### GOAL OF THE EXERCISE
The span to repeat in the listing below runs from the line containing "Adenosine 5'-phosphosulfate + ATP" to the line containing "9. Serine O-acetyltransferase, EC 2.3.1.30", inclusive. Repeat it exactly, and only it.

-- DATA RECORDS follows --

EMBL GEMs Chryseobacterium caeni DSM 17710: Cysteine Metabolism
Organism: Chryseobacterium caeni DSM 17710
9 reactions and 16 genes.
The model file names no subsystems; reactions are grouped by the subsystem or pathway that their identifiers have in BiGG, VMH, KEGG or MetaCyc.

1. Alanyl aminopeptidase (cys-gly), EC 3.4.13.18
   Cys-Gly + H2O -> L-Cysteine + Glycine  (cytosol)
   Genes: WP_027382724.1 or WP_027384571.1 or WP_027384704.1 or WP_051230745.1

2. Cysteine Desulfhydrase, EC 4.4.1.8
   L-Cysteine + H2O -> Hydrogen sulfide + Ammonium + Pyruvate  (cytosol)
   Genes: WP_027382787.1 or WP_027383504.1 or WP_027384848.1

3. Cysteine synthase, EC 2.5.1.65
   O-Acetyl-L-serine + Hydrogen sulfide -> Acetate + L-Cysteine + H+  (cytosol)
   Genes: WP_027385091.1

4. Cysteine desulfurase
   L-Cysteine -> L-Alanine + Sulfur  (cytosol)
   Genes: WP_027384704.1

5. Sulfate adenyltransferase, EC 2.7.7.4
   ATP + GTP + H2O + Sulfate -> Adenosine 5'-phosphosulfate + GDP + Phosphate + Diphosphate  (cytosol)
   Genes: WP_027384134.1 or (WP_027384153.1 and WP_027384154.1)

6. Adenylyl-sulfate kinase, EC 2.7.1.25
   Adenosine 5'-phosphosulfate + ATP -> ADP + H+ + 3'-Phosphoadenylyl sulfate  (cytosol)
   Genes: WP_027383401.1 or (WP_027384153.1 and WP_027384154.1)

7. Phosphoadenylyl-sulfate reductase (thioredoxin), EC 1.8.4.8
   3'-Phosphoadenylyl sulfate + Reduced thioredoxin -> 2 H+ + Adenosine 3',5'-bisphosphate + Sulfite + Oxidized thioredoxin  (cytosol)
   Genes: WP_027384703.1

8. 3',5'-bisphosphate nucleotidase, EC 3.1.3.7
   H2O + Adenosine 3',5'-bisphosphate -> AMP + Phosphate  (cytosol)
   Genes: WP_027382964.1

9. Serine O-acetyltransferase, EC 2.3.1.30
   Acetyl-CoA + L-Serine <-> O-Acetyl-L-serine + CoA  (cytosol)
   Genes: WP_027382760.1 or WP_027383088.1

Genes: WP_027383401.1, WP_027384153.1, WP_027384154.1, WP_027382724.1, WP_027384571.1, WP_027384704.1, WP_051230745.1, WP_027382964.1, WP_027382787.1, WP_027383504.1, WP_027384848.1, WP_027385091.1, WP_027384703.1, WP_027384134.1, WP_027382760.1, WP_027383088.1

-- DATA RECORDS concluded --
-- DATA RECORDS follows --

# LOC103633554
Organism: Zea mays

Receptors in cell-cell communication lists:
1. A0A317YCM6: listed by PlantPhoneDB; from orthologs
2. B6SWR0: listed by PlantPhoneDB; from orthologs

-- DATA RECORDS concluded --
-- DATA RECORDS follows --

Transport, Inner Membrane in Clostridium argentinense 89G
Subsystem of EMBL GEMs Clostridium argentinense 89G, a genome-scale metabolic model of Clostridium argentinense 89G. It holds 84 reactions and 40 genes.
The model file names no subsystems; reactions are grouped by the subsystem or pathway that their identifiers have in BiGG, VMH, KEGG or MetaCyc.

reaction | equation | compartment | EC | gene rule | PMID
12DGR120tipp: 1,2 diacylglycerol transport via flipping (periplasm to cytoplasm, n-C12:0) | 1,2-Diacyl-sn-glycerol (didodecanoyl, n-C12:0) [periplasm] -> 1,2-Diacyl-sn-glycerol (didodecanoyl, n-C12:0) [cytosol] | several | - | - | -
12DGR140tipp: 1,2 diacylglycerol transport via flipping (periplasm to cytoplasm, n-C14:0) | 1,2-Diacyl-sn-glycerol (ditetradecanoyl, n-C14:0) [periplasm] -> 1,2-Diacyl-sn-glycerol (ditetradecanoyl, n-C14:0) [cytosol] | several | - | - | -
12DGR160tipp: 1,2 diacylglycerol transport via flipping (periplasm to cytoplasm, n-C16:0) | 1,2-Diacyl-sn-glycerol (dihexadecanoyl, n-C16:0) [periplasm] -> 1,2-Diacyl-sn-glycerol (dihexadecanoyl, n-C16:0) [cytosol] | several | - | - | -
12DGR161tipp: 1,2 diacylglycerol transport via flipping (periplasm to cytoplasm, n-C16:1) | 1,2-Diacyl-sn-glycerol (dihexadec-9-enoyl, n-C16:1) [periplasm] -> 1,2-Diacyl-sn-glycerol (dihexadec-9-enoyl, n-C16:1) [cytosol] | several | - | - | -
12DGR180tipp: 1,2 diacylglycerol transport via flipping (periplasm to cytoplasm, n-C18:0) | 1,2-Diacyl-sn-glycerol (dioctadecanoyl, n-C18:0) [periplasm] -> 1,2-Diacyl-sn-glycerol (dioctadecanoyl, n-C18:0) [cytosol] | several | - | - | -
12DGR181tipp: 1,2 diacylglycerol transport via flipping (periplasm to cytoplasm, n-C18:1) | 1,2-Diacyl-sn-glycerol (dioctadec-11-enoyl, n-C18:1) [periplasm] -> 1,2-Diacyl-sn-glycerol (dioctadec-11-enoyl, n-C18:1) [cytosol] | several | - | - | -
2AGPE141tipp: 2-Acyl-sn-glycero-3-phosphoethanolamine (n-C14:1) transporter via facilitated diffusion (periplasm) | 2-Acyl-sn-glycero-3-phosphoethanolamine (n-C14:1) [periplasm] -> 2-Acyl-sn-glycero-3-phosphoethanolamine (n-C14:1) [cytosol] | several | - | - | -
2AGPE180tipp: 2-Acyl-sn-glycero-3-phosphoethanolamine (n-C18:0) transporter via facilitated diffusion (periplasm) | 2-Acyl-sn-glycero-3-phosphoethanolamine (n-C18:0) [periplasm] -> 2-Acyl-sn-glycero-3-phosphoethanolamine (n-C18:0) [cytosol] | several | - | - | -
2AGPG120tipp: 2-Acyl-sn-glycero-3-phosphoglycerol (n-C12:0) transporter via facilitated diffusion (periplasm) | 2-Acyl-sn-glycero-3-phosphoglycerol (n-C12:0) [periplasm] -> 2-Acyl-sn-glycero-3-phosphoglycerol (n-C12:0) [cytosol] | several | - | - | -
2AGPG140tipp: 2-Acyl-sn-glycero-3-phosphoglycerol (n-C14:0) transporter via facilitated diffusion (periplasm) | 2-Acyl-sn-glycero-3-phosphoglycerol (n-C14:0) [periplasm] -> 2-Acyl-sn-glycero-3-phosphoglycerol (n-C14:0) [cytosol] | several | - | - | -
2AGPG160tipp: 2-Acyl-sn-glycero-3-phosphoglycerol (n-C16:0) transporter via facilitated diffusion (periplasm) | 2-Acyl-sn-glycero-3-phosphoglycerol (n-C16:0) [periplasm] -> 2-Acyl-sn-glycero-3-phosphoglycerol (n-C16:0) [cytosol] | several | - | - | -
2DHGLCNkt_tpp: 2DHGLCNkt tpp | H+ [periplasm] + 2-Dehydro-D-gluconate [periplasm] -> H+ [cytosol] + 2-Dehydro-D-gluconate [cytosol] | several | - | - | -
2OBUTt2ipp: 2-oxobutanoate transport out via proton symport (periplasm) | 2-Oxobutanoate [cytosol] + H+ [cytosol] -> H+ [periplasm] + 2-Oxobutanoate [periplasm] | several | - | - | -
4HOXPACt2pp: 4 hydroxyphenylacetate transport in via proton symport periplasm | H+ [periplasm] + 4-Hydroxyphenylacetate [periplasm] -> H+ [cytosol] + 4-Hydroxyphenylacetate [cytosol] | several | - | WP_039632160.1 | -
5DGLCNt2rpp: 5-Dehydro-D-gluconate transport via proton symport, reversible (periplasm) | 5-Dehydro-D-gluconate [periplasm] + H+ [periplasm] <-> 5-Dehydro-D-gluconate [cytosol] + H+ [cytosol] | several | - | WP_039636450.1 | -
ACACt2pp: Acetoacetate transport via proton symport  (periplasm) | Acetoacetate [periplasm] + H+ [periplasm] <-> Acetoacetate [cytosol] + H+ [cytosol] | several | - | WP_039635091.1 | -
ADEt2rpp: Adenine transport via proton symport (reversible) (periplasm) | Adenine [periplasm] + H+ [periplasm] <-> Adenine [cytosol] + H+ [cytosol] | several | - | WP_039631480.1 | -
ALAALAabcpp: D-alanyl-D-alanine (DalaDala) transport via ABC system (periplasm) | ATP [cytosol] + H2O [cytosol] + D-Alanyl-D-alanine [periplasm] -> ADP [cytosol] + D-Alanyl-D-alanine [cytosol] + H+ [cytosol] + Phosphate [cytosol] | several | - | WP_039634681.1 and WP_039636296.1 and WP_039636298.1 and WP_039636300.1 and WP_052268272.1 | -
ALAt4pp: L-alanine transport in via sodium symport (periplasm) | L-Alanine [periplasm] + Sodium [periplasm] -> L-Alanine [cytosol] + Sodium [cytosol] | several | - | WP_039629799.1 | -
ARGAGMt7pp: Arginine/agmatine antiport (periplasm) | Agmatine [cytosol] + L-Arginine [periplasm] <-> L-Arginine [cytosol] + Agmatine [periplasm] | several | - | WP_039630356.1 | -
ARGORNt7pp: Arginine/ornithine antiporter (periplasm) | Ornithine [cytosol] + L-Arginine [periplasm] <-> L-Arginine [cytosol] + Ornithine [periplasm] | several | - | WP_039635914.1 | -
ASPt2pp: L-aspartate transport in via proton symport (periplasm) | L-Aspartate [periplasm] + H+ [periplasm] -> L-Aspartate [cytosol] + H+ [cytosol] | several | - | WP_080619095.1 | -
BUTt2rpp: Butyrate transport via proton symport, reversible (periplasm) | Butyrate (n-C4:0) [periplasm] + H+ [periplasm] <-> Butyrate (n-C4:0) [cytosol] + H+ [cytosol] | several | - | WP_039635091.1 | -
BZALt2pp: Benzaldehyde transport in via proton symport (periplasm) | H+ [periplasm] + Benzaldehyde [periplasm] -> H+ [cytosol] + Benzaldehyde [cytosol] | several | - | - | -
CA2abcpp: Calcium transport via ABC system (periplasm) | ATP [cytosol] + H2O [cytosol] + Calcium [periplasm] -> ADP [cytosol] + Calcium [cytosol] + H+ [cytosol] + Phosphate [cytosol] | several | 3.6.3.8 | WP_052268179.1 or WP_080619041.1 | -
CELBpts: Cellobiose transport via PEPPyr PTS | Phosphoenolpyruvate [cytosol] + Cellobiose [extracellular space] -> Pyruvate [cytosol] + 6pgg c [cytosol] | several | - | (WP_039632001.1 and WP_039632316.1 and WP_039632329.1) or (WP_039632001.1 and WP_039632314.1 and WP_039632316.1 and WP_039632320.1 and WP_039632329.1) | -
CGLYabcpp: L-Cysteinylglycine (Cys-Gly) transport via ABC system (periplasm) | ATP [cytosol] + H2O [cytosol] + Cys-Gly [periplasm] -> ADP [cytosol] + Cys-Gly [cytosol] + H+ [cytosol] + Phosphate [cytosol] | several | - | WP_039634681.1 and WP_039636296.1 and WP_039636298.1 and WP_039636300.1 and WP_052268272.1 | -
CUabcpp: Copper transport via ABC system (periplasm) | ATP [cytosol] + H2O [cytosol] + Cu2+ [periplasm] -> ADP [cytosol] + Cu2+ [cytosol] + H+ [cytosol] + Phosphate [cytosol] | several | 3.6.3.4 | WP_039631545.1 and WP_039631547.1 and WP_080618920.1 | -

-- DATA RECORDS concluded --

### WRITTEN RESPONSE
   Adenosine 5'-phosphosulfate + ATP -> ADP + H+ + 3'-Phosphoadenylyl sulfate  (cytosol)
   Genes: WP_027383401.1 or (WP_027384153.1 and WP_027384154.1)

7. Phosphoadenylyl-sulfate reductase (thioredoxin), EC 1.8.4.8
   3'-Phosphoadenylyl sulfate + Reduced thioredoxin -> 2 H+ + Adenosine 3',5'-bisphosphate + Sulfite + Oxidized thioredoxin  (cytosol)
   Genes: WP_027384703.1

8. 3',5'-bisphosphate nucleotidase, EC 3.1.3.7
   H2O + Adenosine 3',5'-bisphosphate -> AMP + Phosphate  (cytosol)
   Genes: WP_027382964.1

9. Serine O-acetyltransferase, EC 2.3.1.30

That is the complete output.